Stored data entries
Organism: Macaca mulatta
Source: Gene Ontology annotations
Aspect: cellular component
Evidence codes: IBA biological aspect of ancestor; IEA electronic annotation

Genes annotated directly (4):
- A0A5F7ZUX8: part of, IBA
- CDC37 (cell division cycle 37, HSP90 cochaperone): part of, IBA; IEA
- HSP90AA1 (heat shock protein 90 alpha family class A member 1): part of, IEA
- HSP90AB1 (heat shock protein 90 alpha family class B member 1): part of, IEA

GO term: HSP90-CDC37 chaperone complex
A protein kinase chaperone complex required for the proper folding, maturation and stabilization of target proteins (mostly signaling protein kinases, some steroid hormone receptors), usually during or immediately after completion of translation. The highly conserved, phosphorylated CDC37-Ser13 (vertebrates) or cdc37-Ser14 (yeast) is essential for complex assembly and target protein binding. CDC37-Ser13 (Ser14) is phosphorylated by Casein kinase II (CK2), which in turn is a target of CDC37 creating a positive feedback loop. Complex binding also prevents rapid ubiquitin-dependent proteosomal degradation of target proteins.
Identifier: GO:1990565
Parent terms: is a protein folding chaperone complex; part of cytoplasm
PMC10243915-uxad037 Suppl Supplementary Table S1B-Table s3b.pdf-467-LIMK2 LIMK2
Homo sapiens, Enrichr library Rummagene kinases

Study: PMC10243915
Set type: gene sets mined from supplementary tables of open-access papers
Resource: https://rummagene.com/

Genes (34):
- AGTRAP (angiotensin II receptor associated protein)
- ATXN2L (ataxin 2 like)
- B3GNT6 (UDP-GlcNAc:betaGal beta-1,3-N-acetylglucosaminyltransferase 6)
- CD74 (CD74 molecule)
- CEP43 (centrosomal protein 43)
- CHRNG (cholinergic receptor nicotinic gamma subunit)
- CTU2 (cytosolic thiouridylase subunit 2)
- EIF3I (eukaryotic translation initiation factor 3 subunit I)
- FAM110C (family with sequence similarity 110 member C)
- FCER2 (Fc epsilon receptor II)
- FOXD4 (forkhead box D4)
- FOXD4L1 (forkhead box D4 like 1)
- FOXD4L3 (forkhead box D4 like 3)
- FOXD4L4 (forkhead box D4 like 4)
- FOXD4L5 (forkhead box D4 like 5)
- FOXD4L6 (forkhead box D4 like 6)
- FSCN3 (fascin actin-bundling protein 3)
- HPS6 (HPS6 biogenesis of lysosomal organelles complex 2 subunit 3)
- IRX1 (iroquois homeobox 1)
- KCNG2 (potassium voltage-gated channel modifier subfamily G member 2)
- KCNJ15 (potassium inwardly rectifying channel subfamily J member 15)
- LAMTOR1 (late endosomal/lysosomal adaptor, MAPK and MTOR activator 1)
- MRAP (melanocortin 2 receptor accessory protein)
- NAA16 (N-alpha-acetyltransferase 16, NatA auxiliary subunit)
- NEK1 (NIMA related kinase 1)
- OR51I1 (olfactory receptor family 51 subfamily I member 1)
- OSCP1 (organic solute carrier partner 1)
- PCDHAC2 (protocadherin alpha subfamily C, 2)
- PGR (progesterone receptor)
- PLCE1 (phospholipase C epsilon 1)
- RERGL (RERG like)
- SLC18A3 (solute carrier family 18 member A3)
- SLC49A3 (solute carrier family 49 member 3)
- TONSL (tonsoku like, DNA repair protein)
* * *
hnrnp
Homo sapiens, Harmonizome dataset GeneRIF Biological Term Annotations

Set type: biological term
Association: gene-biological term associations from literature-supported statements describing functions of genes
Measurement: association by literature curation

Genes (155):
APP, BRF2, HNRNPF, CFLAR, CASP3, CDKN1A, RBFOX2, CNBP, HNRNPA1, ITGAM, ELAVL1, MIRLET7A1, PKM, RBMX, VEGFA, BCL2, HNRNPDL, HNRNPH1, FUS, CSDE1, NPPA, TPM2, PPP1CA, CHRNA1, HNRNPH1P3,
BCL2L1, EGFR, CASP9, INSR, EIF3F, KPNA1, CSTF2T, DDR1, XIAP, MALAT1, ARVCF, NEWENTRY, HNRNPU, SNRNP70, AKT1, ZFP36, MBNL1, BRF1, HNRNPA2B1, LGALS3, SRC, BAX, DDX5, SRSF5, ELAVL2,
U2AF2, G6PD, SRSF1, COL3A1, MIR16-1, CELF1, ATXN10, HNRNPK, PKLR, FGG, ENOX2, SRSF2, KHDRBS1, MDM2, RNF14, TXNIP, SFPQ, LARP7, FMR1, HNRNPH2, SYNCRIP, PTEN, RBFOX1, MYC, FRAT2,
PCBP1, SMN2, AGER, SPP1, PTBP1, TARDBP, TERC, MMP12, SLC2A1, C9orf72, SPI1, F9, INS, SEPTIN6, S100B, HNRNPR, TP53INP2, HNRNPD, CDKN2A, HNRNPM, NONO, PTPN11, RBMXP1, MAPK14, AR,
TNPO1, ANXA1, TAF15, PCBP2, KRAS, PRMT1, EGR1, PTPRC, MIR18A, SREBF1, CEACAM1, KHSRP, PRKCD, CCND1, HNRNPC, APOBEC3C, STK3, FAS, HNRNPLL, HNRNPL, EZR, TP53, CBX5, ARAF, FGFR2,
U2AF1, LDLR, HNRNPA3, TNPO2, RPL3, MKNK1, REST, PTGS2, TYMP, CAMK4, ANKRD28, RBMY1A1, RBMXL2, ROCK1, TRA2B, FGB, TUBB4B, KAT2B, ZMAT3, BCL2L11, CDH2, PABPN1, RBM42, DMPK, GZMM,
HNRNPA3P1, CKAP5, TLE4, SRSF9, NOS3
* * *
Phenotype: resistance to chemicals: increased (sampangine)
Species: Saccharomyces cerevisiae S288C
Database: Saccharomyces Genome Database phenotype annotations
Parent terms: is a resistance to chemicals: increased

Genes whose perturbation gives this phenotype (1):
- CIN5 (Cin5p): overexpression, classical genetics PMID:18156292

TASK BRIEF
Would you retype the lines above from the one with "Genes annotated directly" down to the one with "GO term: HSP90-CDC37 chaperone complex", word for word, both ends included and no other lines?

SOLUTION
Genes annotated directly (4):
- A0A5F7ZUX8: part of, IBA
- CDC37 (cell division cycle 37, HSP90 cochaperone): part of, IBA; IEA
- HSP90AA1 (heat shock protein 90 alpha family class A member 1): part of, IEA
- HSP90AB1 (heat shock protein 90 alpha family class B member 1): part of, IEA

GO term: HSP90-CDC37 chaperone complex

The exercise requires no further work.